Washington et Paris jouent au chat et à la souris. Les États-Unis souhaitent alléger leur présence militaire en Irak pour pouvoir s’engager dans de nouvelles opérations extérieures. En outre, à titre personnel, le président George W. Bush entend démontrer à ses électeurs qu’il exerce un véritable leadership sur ses alliés, qu’il dispose de leur soutien en Irak, et qu’il peut mobiliser leurs troupes à volonté. De son côté, la France s’installe dans le rôle du rebelle, qui dit tout haut ce que les autres alliés pensent tout bas et bloque toute décision. À défaut d’avoir pu empêcher l’agression contre l’Irak, elle entend coaliser derrière elle tous ceux qui ont juré de ne jamais mettre un doigt dans cet engrenage.
Tentant de jouer sur les deux tableaux, le Royame-Uni ne sait plus très bien s’il est un trait d’union entre les deux pôles de l’Alliance atlantique, comme l’affirme Tony Blair, ou s’il est assis entre deux chaises, comme le lui reproche son propre parti.
Les divers protagonistes, ceux du Royaume-Uni inclus, hésitent d’autant plus à se positionner du côté de Washington ou de celui de Paris qu’ils envisagent un possible changement de locataire à la Maison-Blanche. Il est donc urgent de gagner du temps.
Persistance du désaccord irakien
De ce point de vue, le flottement perceptible à la réunion annuelle du Groupe de Bilderberg, qui s’est tenue du 3 au 6 juin 2004 à Stresa (Italie), illustre l’attentisme général. Ce club privé, animé en sous-main depuis sa création par l’OTAN pour piloter l’intégration européenne, rassemble la crème des affidés européens de Washington. Bien que ses délibérations soient confidentielles, les éléments qui ont fuité laissent à penser que les participants, loin de partager le même enthousiasme pour la « libération » de l’Irak, ont plutôt évoqué toutes sortes de difficultés dans leurs pays respectifs pour excuser leur peu d’empressement.

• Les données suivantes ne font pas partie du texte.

Purine degradation, xanthine => urea (module M00546, partly present)
Step 1: Xanthine => Urate. Reaction R02103 (D781_2350, D781_2349), as in step 7 of module M00958.
Step 2: Urate => 5-Hydroxyisourate. Urate + NADH + H+ + Oxygen <=> 5-Hydroxyisourate + NAD+ + H2O (R09514, EC 1.14.13.113). Catalysed by FAD-dependent urate hydroxylase: D781_1702.
Step 3: 5-Hydroxyisourate => 5-Hydroxy-2-oxo-4-ureido-2,5-dihydro-1H-imidazole-5-carboxylate. 5-Hydroxyisourate + H2O <=> 5-Hydroxy-2-oxo-4-ureido-2,5-dihydro-1H-imidazole-5-carboxylate (R06601, EC 3.5.2.17). Catalysed by 5-hydroxyisourate hydrolase: D781_1705.
Step 4: 5-Hydroxy-2-oxo-4-ureido-2,5-dihydro-1H-imidazole-5-carboxylate => (S)-Allantoin. 5-Hydroxy-2-oxo-4-ureido-2,5-dihydro-1H-imidazole-5-carboxylate <=> (S)-Allantoin + CO2 (R06604, EC 4.1.1.97). Catalysed by 2-oxo-4-hydroxy-4-carboxy-5-ureidoimidazoline decarboxylase: D781_1704.
Step 5: (S)-Allantoin <=> Allantoate. (S)-Allantoin + H2O <=> Allantoate (R02425, EC 3.5.2.5). Catalysed by allantoinase: D781_1709.
Step 6: Allantoate <=> Urea. Reaction R02422. No gene of this genome is placed on this step.

Further reactions
D-Ribose 5-phosphate => 5-Phospho-alpha-D-ribose 1-diphosphate. ATP + D-Ribose 5-phosphate <=> AMP + 5-Phospho-alpha-D-ribose 1-diphosphate (R01049, EC 2.7.6.1). Catalysed by ribose-phosphate pyrophosphokinase: D781_2560.
1-(5'-Phosphoribosyl)-5-amino-4-imidazolecarboxamide <=> 5-Amino-4-imidazolecarboxyamide. 1-(5'-Phosphoribosyl)-5-amino-4-imidazolecarboxamide + Diphosphate <=> 5-Amino-4-imidazolecarboxyamide + 5-Phospho-alpha-D-ribose 1-diphosphate (R04378, EC 2.4.2.7). Catalysed by adenine phosphoribosyltransferase: D781_1056.
AMP => Adenine. AMP + H2O <=> Adenine + D-Ribose 5-phosphate (R00182, EC 3.2.2.4). Catalysed by AMP nucleosidase: D781_2948; pyrimidine/purine-5'-nucleotide nucleosidase: D781_3540.
Adenine => Hypoxanthine. Adenine + H2O <=> Hypoxanthine + Ammonia (R01244, EC 3.5.4.2). Catalysed by adenine deaminase: D781_1038.
Hypoxanthine => IMP. IMP + Diphosphate <=> Hypoxanthine + 5-Phospho-alpha-D-ribose 1-diphosphate (R01132, EC 2.4.2.8). Catalysed by hypoxanthine phosphoribosyltransferase: D781_3723.
Adenine <=> Deoxyadenosine. Deoxyadenosine + Orthophosphate <=> Adenine + 2-Deoxy-D-ribose 1-phosphate (R02557, EC 2.4.2.1). Catalysed by purine-nucleoside phosphorylase: D781_0614.
dAMP <=> dADP. ATP + dAMP <=> ADP + dADP (R01547, EC 2.7.4.3). Catalysed by adenylate kinase: D781_1062.
dAMP <=> Deoxyadenosine. dAMP + H2O <=> Deoxyadenosine + Orthophosphate (R02088, EC 3.1.3.5, 3.1.3.89). Catalysed by 5'-nucleotidase: D781_1149; 5'/3'-nucleotidase: D781_0516, D781_0783; 5'-deoxynucleotidase: D781_3101; 5'-nucleotidase / UDP-sugar diphosphatase: D781_1070.
Deoxyadenosine => Deoxyinosine. Deoxyadenosine + H2O <=> Deoxyinosine + Ammonia (R02556, EC 3.5.4.4). Catalysed by adenosine deaminase: D781_2379.
Deoxyinosine <=> Hypoxanthine. Deoxyinosine + Orthophosphate <=> Hypoxanthine + 2-Deoxy-D-ribose 1-phosphate (R02748, EC 2.4.2.1). Catalysed by purine-nucleoside phosphorylase: D781_0614.
AMP <=> Adenine. AMP + Diphosphate <=> Adenine + 5-Phospho-alpha-D-ribose 1-diphosphate (R00190, EC 2.4.2.7). Catalysed by adenine phosphoribosyltransferase: D781_1056.
Inosine <=> IMP. ATP + Inosine <=> ADP + IMP (R01131, EC 2.7.1.73). Catalysed by inosine kinase: D781_1067.
Adenosine <=> Adenine. Adenosine + Orthophosphate <=> Adenine + alpha-D-Ribose 1-phosphate (R01561, EC 2.4.2.1). Catalysed by purine-nucleoside phosphorylase: D781_0614; purine-nucleoside/S-methyl-5'-thioadenosine phosphorylase / adenosine deaminase: D781_0846; purine/pyrimidine-nucleoside phosphorylase: D781_0959.
Xanthine => Xanthosine 5'-phosphate. Xanthosine 5'-phosphate + Diphosphate <=> Xanthine + 5-Phospho-alpha-D-ribose 1-diphosphate (R02142, EC 2.4.2.22, 2.4.2.8). Catalysed by hypoxanthine phosphoribosyltransferase: D781_3723; xanthine phosphoribosyltransferase: D781_0912.
Xanthosine 5'-phosphate => Xanthosine. Xanthosine 5'-phosphate + H2O <=> Xanthosine + Orthophosphate (R02719, EC 3.1.3.5). Catalysed by 5'-nucleotidase: D781_1149; 5'/3'-nucleotidase: D781_0516, D781_0783; 5'-nucleotidase / UDP-sugar diphosphatase: D781_1070.
Xanthosine <=> Xanthine. Xanthosine + Orthophosphate <=> Xanthine + alpha-D-Ribose 1-phosphate (R02297, EC 2.4.2.1). Catalysed by purine-nucleoside phosphorylase: D781_0614; purine/pyrimidine-nucleoside phosphorylase: D781_0959.
(S)-Allantoin <=> (R)(-)-Allantoin (R03925, EC 5.1.99.3). Catalysed by allantoin racemase: D781_1708.
Allantoate => (S)-Ureidoglycine. Allantoate + H2O <=> (S)-Ureidoglycine + Ammonia + CO2 (R02423, EC 3.5.3.9). Catalysed by allantoate deiminase: D781_1720.
Oxalureate => Oxamate + Carbamoyl phosphate. Carbamoyl phosphate + Oxamate <=> Orthophosphate + Oxalureate (R02937, EC 2.1.3.5). Catalysed by oxamate carbamoyltransferase: D781_1711.
Oxamate => Oxalate + Ammonia. Oxamate + H2O <=> Oxalate + Ammonia (R11617, EC 3.5.1.126). Catalysed by oxamate amidohydrolase: D781_1713.
(S)-Ureidoglycine => Glycine + Oxalureate. (S)-Ureidoglycine + Glyoxylate <=> Glycine + Oxalureate (R10908, EC 2.6.1.112). Catalysed by (S)-ureidoglycine---glyoxylate transaminase: D781_1719.
P1,P4-Bis(5'-adenosyl)tetraphosphate => ADP. P1,P4-Bis(5'-adenosyl)tetraphosphate + H2O <=> 2 ADP (R00125, EC 3.6.1.41). Catalysed by bis(5'-nucleosyl)-tetraphosphatase (symmetrical): D781_0676.
ATP => AMP. ATP + H2O <=> AMP + Diphosphate (R00087, EC 3.6.1.9). Catalysed by nucleoside triphosphate diphosphatase: D781_0754.
ATP => 3',5'-Cyclic AMP. ATP <=> 3',5'-Cyclic AMP + Diphosphate (R00089, EC 4.6.1.1). Catalysed by adenylate cyclase, class 1: D781_0153.
3',5'-Cyclic AMP => AMP. 3',5'-Cyclic AMP + H2O <=> AMP (R00191, EC 3.1.4.17, 3.1.4.53). Catalysed by 3',5'-cyclic-nucleotide phosphodiesterase: D781_1175; 3',5'-cyclic-AMP phosphodiesterase: D781_3997.
ATP => dATP. ATP + Formate <=> dATP + CO2 + H2O (R11634, EC 1.1.98.6). Catalysed by ribonucleoside-triphosphate reductase (formate): D781_0445.
GMP => IMP. IMP + Ammonia + NADP+ <=> GMP + NADPH + H+ (R01134, EC 1.7.1.7). Catalysed by GMP reductase: D781_0729.
GMP <=> Guanosine. ATP + Guanosine <=> ADP + GMP (R01228, EC 2.7.1.73). Catalysed by inosine kinase: D781_1067.
Guanine => GMP. GMP + Diphosphate <=> Guanine + 5-Phospho-alpha-D-ribose 1-diphosphate (R01229, EC 2.4.2.22, 2.4.2.8). Catalysed by hypoxanthine phosphoribosyltransferase: D781_3723; xanthine phosphoribosyltransferase: D781_0912.
dGTP => dGMP. dGTP + H2O <=> dGMP + Diphosphate (R01855, EC 3.6.1.-). Catalysed by XTP/dITP diphosphohydrolase: D781_3775.
dGMP <=> Deoxyguanosine. dGMP + H2O <=> Deoxyguanosine + Orthophosphate (R01968, EC 3.1.3.5, 3.1.3.89). Catalysed by 5'-nucleotidase: D781_1149; 5'/3'-nucleotidase: D781_0516, D781_0783; 5'-deoxynucleotidase: D781_3101; 5'-nucleotidase / UDP-sugar diphosphatase: D781_1070.
dGMP <=> dGDP. ATP + dGMP <=> ADP + dGDP (R02090, EC 2.7.4.8). Catalysed by guanylate kinase: D781_4530.
N6-Succino-2-amino-2'-deoxyadenylate => dZMP. N6-Succino-2-amino-2'-deoxyadenylate <=> dZMP + Fumarate (R12851, EC 4.3.2.2). Catalysed by adenylosuccinate lyase: D781_1860.
dZMP => dZDP. dZMP + ATP <=> dZDP + ADP (R12852, EC 2.7.4.8). Catalysed by guanylate kinase: D781_4530.
dZDP => dZTP. dZDP + ATP <=> dZTP + ADP (R12853, EC 2.7.4.6). Catalysed by nucleoside-diphosphate kinase: D781_3366.
Deoxyguanosine <=> Guanine. Deoxyguanosine + Orthophosphate <=> Guanine + 2-Deoxy-D-ribose 1-phosphate (R01969, EC 2.4.2.1). Catalysed by purine-nucleoside phosphorylase: D781_0614.
dGTP => Deoxyguanosine. dGTP + H2O <=> Deoxyguanosine + Triphosphate (R01856, EC 3.1.5.1). Catalysed by dGTPase: D781_0741.
GTP => GMP. GTP + H2O <=> GMP + Diphosphate (R00426, EC 3.6.1.9). Catalysed by nucleoside triphosphate diphosphatase: D781_0754.
GTP => Guanosine 3'-diphosphate 5'-triphosphate. ATP + GTP <=> AMP + Guanosine 3'-diphosphate 5'-triphosphate (R00429, EC 2.7.6.5). Catalysed by GTP pyrophosphokinase: D781_0753; GTP diphosphokinase / guanosine-3',5'-bis(diphosphate) 3'-diphosphatase: D781_4532.
Guanosine 3'-diphosphate 5'-triphosphate <=> Guanosine 3',5'-bis(diphosphate). Guanosine 3'-diphosphate 5'-triphosphate + H2O <=> Guanosine 3',5'-bis(diphosphate) + Orthophosphate (R03409, EC 3.6.1.11, 3.6.1.40). Catalysed by exopolyphosphatase / guanosine-5'-triphosphate,3'-diphosphate pyrophosphatase: D781_0127, D781_3301.
Guanosine 3',5'-bis(diphosphate) <=> GDP. Guanosine 3',5'-bis(diphosphate) + H2O <=> GDP + Diphosphate (R00336, EC 3.1.7.2). Catalysed by GTP diphosphokinase / guanosine-3',5'-bis(diphosphate) 3'-diphosphatase: D781_4532.
GTP => 3',5'-Cyclic GMP. GTP <=> 3',5'-Cyclic GMP + Diphosphate (R00434, EC 4.6.1.1). Catalysed by adenylate cyclase, class 1: D781_0153.
3',5'-Cyclic GMP => GMP. 3',5'-Cyclic GMP + H2O <=> GMP (R01234, EC 3.1.4.17). Catalysed by 3',5'-cyclic-nucleotide phosphodiesterase: D781_1175.
GTP => dGTP. GTP + Formate <=> dGTP + CO2 + H2O (R11633, EC 1.1.98.6). Catalysed by ribonucleoside-triphosphate reductase (formate): D781_0445.
ITP => IDP. ITP + H2O <=> IDP + Orthophosphate (R00719, EC 3.6.1.73). Catalysed by inosine/xanthosine triphosphatase: D781_0626.
IDP <=> ITP. ATP + IDP <=> ADP + ITP (R00722, EC 2.7.4.6). Catalysed by nucleoside-diphosphate kinase: D781_3366.
ITP => IMP. ITP + H2O <=> IMP + Diphosphate (R00720, EC 3.6.1.66). Catalysed by XTP/dITP diphosphohydrolase: D781_3775; nucleoside triphosphate diphosphatase: D781_0754.
ADP-ribose => D-Ribose 5-phosphate. ADP-ribose + H2O <=> AMP + D-Ribose 5-phosphate (R01054, EC 3.6.1.13, 3.6.1.-). Catalysed by ADP-ribose diphosphatase: D781_3999; ADP compounds hydrolase: D781_4332.
alpha-D-Ribose 1-phosphate <=> D-Ribose 5-phosphate (R01057, EC 5.4.2.2, 5.4.2.7). Catalysed by phosphoglucomutase: D781_1163; phosphopentomutase: D781_0613.
XTP => Xanthosine 5'-phosphate. XTP + H2O <=> Xanthosine 5'-phosphate + Diphosphate (R02720, EC 3.6.1.66). Catalysed by XTP/dITP diphosphohydrolase: D781_3775.
dIDP <=> dITP. ATP + dIDP <=> ADP + dITP (R03530, EC 2.7.4.6). Catalysed by nucleoside-diphosphate kinase: D781_3366.
dITP => 2'-Deoxyinosine 5'-phosphate. dITP + H2O <=> 2'-Deoxyinosine 5'-phosphate + Diphosphate (R03531, EC 3.6.1.66). Catalysed by XTP/dITP diphosphohydrolase: D781_3775.
2',3'-Cyclic AMP => 3'-AMP. 2',3'-Cyclic AMP + H2O <=> 3'-AMP (R03537, EC 3.1.4.16). Catalysed by 2',3'-cyclic-nucleotide 2'-phosphodiesterase / 3'-nucleotidase: D781_0355, D781_3788, D781_4387.
3'-AMP => Adenosine. 3'-AMP + H2O <=> Adenosine + Orthophosphate (R01562, EC 3.1.3.6). Catalysed by 2',3'-cyclic-nucleotide 2'-phosphodiesterase / 3'-nucleotidase: D781_0355, D781_3788, D781_4387; 5'/3'-nucleotidase: D781_0516, D781_0783.
2',3'-Cyclic GMP => Guanosine 3'-phosphate. 2',3'-Cyclic GMP + H2O <=> Guanosine 3'-phosphate (R05135, EC 3.1.4.16). Catalysed by 2',3'-cyclic-nucleotide 2'-phosphodiesterase / 3'-nucleotidase: D781_0355, D781_3788, D781_4387.
Guanosine 3'-phosphate => Guanosine. Guanosine 3'-phosphate + H2O <=> Guanosine + Orthophosphate (R02148, EC 3.1.3.6). Catalysed by 2',3'-cyclic-nucleotide 2'-phosphodiesterase / 3'-nucleotidase: D781_0355, D781_3788, D781_4387; 5'/3'-nucleotidase: D781_0516, D781_0783.
Sulfate => Adenylyl sulfate. ATP + Sulfate <=> Diphosphate + Adenylyl sulfate (R00529, EC 2.7.7.4). Catalysed by sulfate adenylyltransferase subunit 1: D781_0773; sulfate adenylyltransferase subunit 2: D781_0772.
Adenylyl sulfate => 3'-Phosphoadenylyl sulfate. ATP + Adenylyl sulfate <=> ADP + 3'-Phosphoadenylyl sulfate (R00509, EC 2.7.1.25). Catalysed by adenylylsulfate kinase: D781_0774.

Simultanément se déroulaient en France les cérémonies du 60e anniversaire des débarquements alliés. Chaque chef d’État et de gouvernement invité y tint un discours destiné à son opinion publique intérieure en prenant parfois quelques libertés avec l’Histoire. Le président Bush célébra le leadership des États-Unis dans le combat pour la liberté. Il attribua aux 300 000 GI’s morts pendant le conflit la victoire contre le Reich, oubliant les 7 millions de morts de l’Armée rouge et les 10 millions de morts civils soviétiques. Tony Blair assura que le Royaume-Uni était entré en guerre pour mettre fin à l’extermination des juifs, alors que la « solution finale » ne fut décidée qu’en 1942. Etc. Plus sérieusement, Jacques Chirac et Gerhard Schröder profitèrent de l’occasion pour sceller la réconciliation franco-allemande post-Deuxième Guerre mondiale, comme leurs prédécesseurs, François Mitterrand et Helmut Kohl, le firent en 1984 à propos de la Première Guerre mondiale. Par leur présence, les divers chefs d’États ont pris acte de ce que l’Allemagne avait largement purgé sa peine, retrouvé son unité, et pouvait jouer à nouveau un rôle plein et entier au sein de la communauté internationale (il reste néanmoins la question des bases militaires US sur son sol et celle du paiement des indemnités aux derniers survivants de la solution finale).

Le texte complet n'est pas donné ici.